Притушив до крохотного огонька свет лампы, устроилась в гамаке и попыталась заснуть. Но сон не шел. Неудивительно — после пережитого кошмара…
— Рин!
— Да?
— Помнишь, как в деревне ночью я хныкала от страха, не давала тебе уснуть, и от досады и злости на меня ты сотворил свое первое чудо?
— Помню.
— Похоже, сейчас я тоже примусь хныкать. Как тогда. И уснуть тебе будет проблематично.
— Поплачь, если от этого легче. Только вот чудес больше не будет.
Мне показалось, или интонации стали другими? Теплыми. Человеческими…
Не смея поверить, я тихо пробормотала:
— Самым большим чудом из всех, что ты когда-либо сотворил, будут слова: «Я пошутил, Рэна. Я устроил этот спектакль для тебя».
— Я не шутил. Я устроил этот спектакль для себя.
«Спектакль! О Господи…»
— Да-да, Рин, продолжай!..
— Если точнее, то был черновик. Который никогда не станет беловиком. Ты напрасно испугалась: подобное не может произойти в реальности. Ты, видимо, плохо слушала меня вчера. Или ничегошеньки не поняла.
— Я идиотка, Рин, — щекотная влага заструились по скулам, заполняя уши. — Я плохо слушала, я ничего не поняла — только скажи еще раз, что этого не будет в реальности.
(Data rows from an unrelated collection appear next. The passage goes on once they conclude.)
2715. Transport of PheTrpLeu, Extracellular
   H+ [extracellular] + Phenylalanyl-Tryptophanyl-Leucine [extracellular] <-> H+ [cytosol] + Phenylalanyl-Tryptophanyl-Leucine [cytosol]
   Genes: V3C99_005060

2716. Transport of Phetyr, Extracellular
   H+ [extracellular] + Phenylalanyl-Tyrosine [extracellular] <-> H+ [cytosol] + Phenylalanyl-Tyrosine [cytosol]
   Genes: V3C99_005060

2717. Transport of PheTyrGln, Extracellular
   H+ [extracellular] + Phenylalanyl-Tyrosinyl-Glutamine [extracellular] <-> H+ [cytosol] + Phenylalanyl-Tyrosinyl-Glutamine [cytosol]
   Genes: V3C99_005060

2718. Transport of PheTyrLys, Extracellular
   H+ [extracellular] + Phenylalanyl-Tyrosinyl-Lysine [extracellular] <-> H+ [cytosol] + Phenylalanyl-Tyrosinyl-Lysine [cytosol]
   Genes: V3C99_005060

2719. Transport of ProArgAsp, Extracellular
   H+ [extracellular] + Prolyl-Arginyl-Aspartate [extracellular] <-> H+ [cytosol] + Prolyl-Arginyl-Aspartate [cytosol]
   Genes: V3C99_005060

2720. Transport of ProArgCys, Extracellular
   H+ [extracellular] + Prolyl-Arginyl-Cysteine [extracellular] <-> H+ [cytosol] + Prolyl-Arginyl-Cysteine [cytosol]
   Genes: V3C99_005060

2721. Transport of ProAsnCys, Extracellular
   H+ [extracellular] + Prolyl-Asparaginyl-Cysteine [extracellular] <-> H+ [cytosol] + Prolyl-Asparaginyl-Cysteine [cytosol]
   Genes: V3C99_005060

2722. Transport of ProCys, Extracellular
   H+ [extracellular] + Prolyl-Cysteine [extracellular] <-> H+ [cytosol] + Prolyl-Cysteine [cytosol]
   Genes: V3C99_005060

2723. Transport of ProGlnPro, Extracellular
   H+ [extracellular] + Prolyl-Glutaminyl-Proline [extracellular] <-> H+ [cytosol] + Prolyl-Glutaminyl-Proline [cytosol]
   Genes: V3C99_005060

2724. Transport of ProGluLys, Extracellular
   H+ [extracellular] + Prolyl-Glutamatsyl-Lysine [extracellular] <-> H+ [cytosol] + Prolyl-Glutamatsyl-Lysine [cytosol]
   Genes: V3C99_005060

2725. Transport of ProHis, Extracellular
   H+ [extracellular] + Prolyl-Histidine [extracellular] <-> H+ [cytosol] + Prolyl-Histidine [cytosol]
   Genes: V3C99_005060

2726. Transport of ProHisTyr, Extracellular
   H+ [extracellular] + Prolyl-Histidyl-Tyrosine [extracellular] <-> H+ [cytosol] + Prolyl-Histidyl-Tyrosine [cytosol]
   Genes: V3C99_005060

2727. Transport of ProLeuArg, Extracellular
   H+ [extracellular] + Prolyl-Leucyl-Arginine [extracellular] <-> H+ [cytosol] + Prolyl-Leucyl-Arginine [cytosol]
   Genes: V3C99_005060

2728. Transport of ProLysPro, Extracellular
   H+ [extracellular] + Prolyl-Lysyl-Proline [extracellular] <-> H+ [cytosol] + Prolyl-Lysyl-Proline [cytosol]
   Genes: V3C99_005060

2729. Transport of ProPhe, Extracellular
   H+ [extracellular] + Prolyl-Phenylalanine [extracellular] <-> H+ [cytosol] + Prolyl-Phenylalanine [cytosol]
   Genes: V3C99_005060

2730. Transport of ProProArg, Extracellular
   H+ [extracellular] + Prolyl-Prolyl-Arginine [extracellular] <-> H+ [cytosol] + Prolyl-Prolyl-Arginine [cytosol]
   Genes: V3C99_005060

— Этого не будет в реальности, поскольку не может быть. Я не антихрист и даже не младший брат демиурга. Все, что я сделал — выплеснул свою тьму, накопившуюся за годы: уязвленное самолюбие, досаду, ярость, зубовный скрежет кромешного одиночества. Сотворил четырех колоритных ребят, чем-то похожих на незабываемого вражину Норд-оста. Велел им почистить нашу многострадальную землю и бедное, погрязшее в грязи человечество, но на самом деле они очистили меня. И только.